He signed himself so, when he made his reports. ‘Tis a humour, no more. He had
always a perverse humour, my poor Crophead, and was ever much misunderstood.”

“You mean you and he were
spies
, together?”

“Did I say so?”


I
did,” Thomazine said. “He has told me as much already.”

“Well, love makes fools of us all, doesn’t it?”

To which Thomazine, sitting in an overstuffed room in a gown that
was too tight in the breast, with tortuous loops of her hair pinned to her
skull with great jewelled pins and full to miserable overflowing with fancy
cream sauce, could only agree.

Mistress Behn smiled at her, and took the poet Nat’s inky white
fingers in her own. “I believe my lord Talbot needs to piss,” she said sweetly.
“We are, remember, Fortune’s whores. Observe the trollops of Cheapside. The
tuppenny strumpets display their wares like a market stall,” she gave her
hostess a charming smile up the table, “those who would rise are more
audacious. Ask Nelly Gwynne. She’s made her way in the world with little more
than wit.”

“You
are suggesting that I become an
actress
?”

“She’s suggesting that you move up the table and sit in Talbot's
chair while he’s not in it,” Nat said mildly. “Though, you know, if you’ve a
mind to go on stage, Aphra is the lady to write it -”

“Hush,
Nathaniel. Women playwrights? Shocking!”

And
leaving them giggling at some shared private joke, Thomazine made her way up
the table. And then the rich sauce made its way up her throat, and with one
piteous look at the back of her husband’s head, she fled.

 

 

43

 

Russell
was saying as little as ever, but although he did not seem to have noticed his
wife's dignified dash for the door, Chas would have laid good odds that he had.
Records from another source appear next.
Alprazolam-115 mg/kg in Corn Oil-Rat-Liver-1d
Rattus norvegicus, Enrichr library DrugMatrix

Set type: genes differentially expressed in rat or human cells and tissues after a compound
Resource: https://ntp.niehs.nih.gov/drugmatrix/

Up-regulated or higher (291):
Rpl23, Ctsl, Cpt1a, Akr7a3, Lamtor2, Sod1, Hrg, Acss2, RGD1564906, Mxd4, Atp5po, Rpl10, Cyp2e1, Stbd1, Mdh2, Skic8, Baat, C1qbp, Comt, Psma6, Acaa2, Mrpl42, Esd, Azgp1, Zfp260,
Ints13, Cept1, Bcap31, Stradb, Cox5a, Ttc19, Rps10, Jagn1, Cyp2c6, Kdelr2, Gadd45a, Diaph1, Tmed2, Tbca, Creld2, Ndufb10, Smim7, Vegfa, Psma2, Tgfbr1, Lamp1, Dram2, Rps6, Naxe, Stmp1,
Pcbp1, Hspa8, Sult2a1, Cmpk1, Adh4, Fth1, Rbis, Acsm2, Mpnd, Ubl3, Gstm1, Gsta3, Gdi2, Rpl32, Hmgcr, Adora3, Lypla1, Dynlt3, Nomo1, Tagln2, Ndufb11, Asgr1, Mat2b, Echdc2, Fndc3a, Xylb,
Yipf1, Mtarc1, Rsl1d1, Emc3, Ca3, Mrpl28, Rab5if, Retsat, Cnn3, Ces1c, Tsen34, Ugp2, Sypl1, Mrpl16, Hmgcs1, Mrps33, Park7, Churc1, Hsbp1, Pecr, Pah, Rab11a, Map2k5, Rdh16, Mpc1,
Cdh1, Gemin6, Nherf1, Chmp5, Pgrmc1, Prdx1, Tmem150a, Mbl1, Glod5, Rnf130, Nr0b2, Psmc2, Cltc, Msmo1, Selenop, Fahd2a, Pabir1, Sdhd, Mtss1, Eef2, Atp5f1c, Vps29, Rps15, Acadl, Uqcc2,
Gck, Akr1c14, Tmem205, Abcb6, Decr1, Slc37a4, Hprt1, Uba2, Rps17, Ndufa5, Serpina10, Raly, Tmem50a, UGT1A6, Trappc13, Rnf19a, RGD1565157, Hmga2, Irak1, Grpel1, Uox, Hypk, Abcb11, Smim14, Tsku,
Tacr1, Cycs, Gchfr, Aox1, Psme1, Cstb, Apoa1, Tmem256, Txn1, Dpyd, Ctsf, Cpq, Cisd3, Arl8b, Sar1b, Scp2, Glyatl2, Cxcl1, Atp5pb, Apoe, Ceacam1, Ivns1abp, Cth, Use1, Ephx1,
Pon2, Cyp3a18, Osgin1, Vmp1, Gsta2, Acox2, Khk, Nedd4l, Pgcka1, Jade1, Enpp3, Stt3b, Psma4, Tgoln2, Cox14, Echdc1, Timm23, Eif5, Usp33, Gjd2, Cyp51, Msrb1, Gnpnat1, Akr1d1, Eif2s2,
Psmb7, RGD1561181, Canx, Gpm6a, Pcca, Rdh11, Mrpl32, Atp6v1f, Manf, Mtarc2, Ap2m1, Sub1, Il6r, Spp2, Ftcd, Bri3, Dusp11, Atp6ap2, Enpep, Rnf5, Uqcrc2, Nlgn2, Naxd, SULT1C1, Psma5,
Bag3, Rps19, Rbp1, HIST1H4B, Marchf6, Fetub, Bnip3l, Popdc2, Nnt, Usp14, Il1rap, Rnf128, Vdac3, Hsd17b2, Cyp2a2, Osbpl9, Maob, Ugdh, Pop5, Adi1, Upb1, Hspa5, Tmem135, Mrpl41, Rpl39,
Calm2, Eef1b2, Ywhah, Cyb5a, Sc5d, Gjb1, Hadh, Rps20, Auh, Snx3, Apoc1, Nek7, Dstn, Tmed9, Mvd, Sdc2, Psme2, Pon1, Gclm, Sec23b, Ldhal1, Alad, Eif2s1, Ttn, Cyp3a23-3a1,
Idi1, Sod2, Pnpla2, Plbd2, Lamp2, Adtrp, Pigr, Gars1, Ggh, Isca2, Mrps23, Erlin1, Srsf11, Herpud1, Tpt1

Down-regulated or lower (309):
Ugt2b15, Tmem14c, Igfbp3, Mpdu1, Bckdhb, Urah, Acox1, Hebp1, Col18a1, Gc, Fasn, Pklr, Nsdhl, P4hb, Gabarap, Klkb1, Shmt2, Cyp2f4, Sigmar1, Haao, Sparc, Orm1, Serpina11, Slc38a3, Pemt,
Fgb, Hpn, Perp, Atp5mc3, Adamts1, Apcs, Nr1h4, Cd8b, Rpl6, Ppp1r3c, Fam98a, Stmn1, Gbe1, Kynu, Enpp2, Kcna2, Sumo3, Vps51, Ndufa3, Rida, Gne, Rarres2, Babam2, Alas2, Ephx2,
Sdf2l1, Thada, Lcat, Btg2, G0s2, Ehhadh, Ethe1, Crem, Amfr, HSD3B, C1s, Asic3, Coa5, Slc25a30, Rpl18, C1h11orf58, Peli1, Fbp1, Abca8a, Wbp2, Oas1k, Zfp36l1, Txnip, RT1-DMb, Bmal1,
Ppa1, Cdc42, Aspg, Atp5mc1, Papss1, Clpx, Etfb, Gldc, Gstt3, Tmed10, Hsd17b6, Insyn1, H1f0, Suclg1, Vkorc1, Serping1, Tmem97, Mrps16, Slc6a12, Itih4, Sec22b, Myd88, Pebp1, G6pc1, Hal,
Adh1c, Asgr2, Sqor, Adipor2, Coq9, Gckr, Nme2, Erp29, Vtn, Aadat, Dmgdh, Ran, Crot, Mtus1, Abhd14b, Pck1, Rps8, Gnmt, Nfe2l2, Psmd2, Tmem176a, Plau, Pigl, Mif, Pgk1,
Wbp11, Cavin3, Ybx3, As3mt, Lrp1, Vdac2, Serpini2, Insig2, Avpr1a, Cdo1, Hao2, Atp1b1, Plpp3, Pkig, Gnb1, Psmb3, Hadhb, Dapk1, Cd36, Sptbn1, Stac3, Sephs2, Tln2, Prph, Slc16a1,
Serp1, Pet100, Arhgef19, Furin, Mrps5, Cox7b, Ldha, Eef1g, Serpina3n, C4bpa, Acsl1, Gk, C3, Dpys, Id2, Prkd3, Bach1, Slco2b1, Ccl6, Serpina3c, Rpl35a, Dhrs3, Cyp2c22, Ca5a, Cyp2c11,
Fabp7, Hibadh, Agl, Cideb, Nipsnap1, Ddc, Fcna, Itih3, Scarb1, Mgst1, Tprg1l, Slc25a25, Faap24, C1qa, Nedd8, Sult1a1, Me1, Cd74, Ppif, Fabp1, Capn15, Uso1, Foxa1, Rpl29, Pgap6,
Napa, Cfi, Dio1, Tat, Nrep, Acly, Glul, Alb, Ebp, Acaa1b, Anapc2, Ctsh, Agpat2, C9, Ppdpf, Jun, Spon2, Rrp7a, Banf1, Mrps7, Pmpca, Pts, Grhpr, Ibsp, Cd302,
Fbxo9, Tsc22d1, Vamp4, Arf5, Csad, Cela1, Stard10, St3gal6, Fh, Lipc, Mgat3, Sts, Oaf, Akr1a1, Sdhb, Pnp, CES5, Ces1e, Copz1, Cops9, Dlc1, Prodh2, Cyp1a2, Pacsin3, Fmo1,
Proc, Copb2, Abi1, Wfdc2, Pgrmc2, Cisd1, Sds, Echs1, Slpi, Serpind1, Rab38, Micu2, Arg1, Ndufb8, Dnajc9, Apoa2, Slc22a1, Ghdc, A2m, Acta2, Cxcl12, Rdh7, Phb2, Katnbl1, Plg,
LOC685548, Cp, Tram1, Smpd1, Psmd6, Cpb2, Gucy1b2, Ubqln1, Abcc6, Mgat4b, Eci3, Pitpnb, F10, Hp, Mrfap1, Dars1, Pth2r, Serf2, Amacr, Hnrnpk, Apoa5, Rai14, LOC120101643, Pnrc1, RT1-Da,
Crat, Ube2z, Nr1h3, LOC302085, Nit1, Cox18, Ndufs7, Ei24, Hspe1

Kettering was squawking at him,
jiggling like a badly-set custard in his seat with excitement. Odd thing, that.
Must be quite a useful trick, having that carefully expressionless look on your
face. Meant you didn't look as if you minded when excitable pups like Kettering
were four inches from the end of your nose and spraying you with
part-masticated supper and spittle.

Fairmantle put his hand on
Russell's shoulder - see, you puppy, I
know
this man, I am his intimate
- and leaned down to whisper, "I believe Thomazine is indisposed, sir. You
may wish to -"

And the major turned his head and
stared at him with those glittering mad eyes, and said, very clearly, "
Mistress
Russell
, my lord. I would only choose that her
friends
use her given
name."

Kettering snickered, and Russell
slid out from under Fairmantle's hand to stalk out of the room after his wife.

"Well, there's you told,
sir!"

"Jealous," Fairmantle
said stiffly, "jealous as a cat, poor soul. After all -"

"D'ye say?" Kettering
said, round-eyed.

But he wasn't talking to
Fairmantle. He was talking to the Earl of Rochester's whore, who had leaned
across to whisper something in his ear. (Something about Fairmantle? No: she
wasn't looking at him. She was looking at the door, and whispering behind her
fan, as if the thing, whatever it was, was a thing of excitement.)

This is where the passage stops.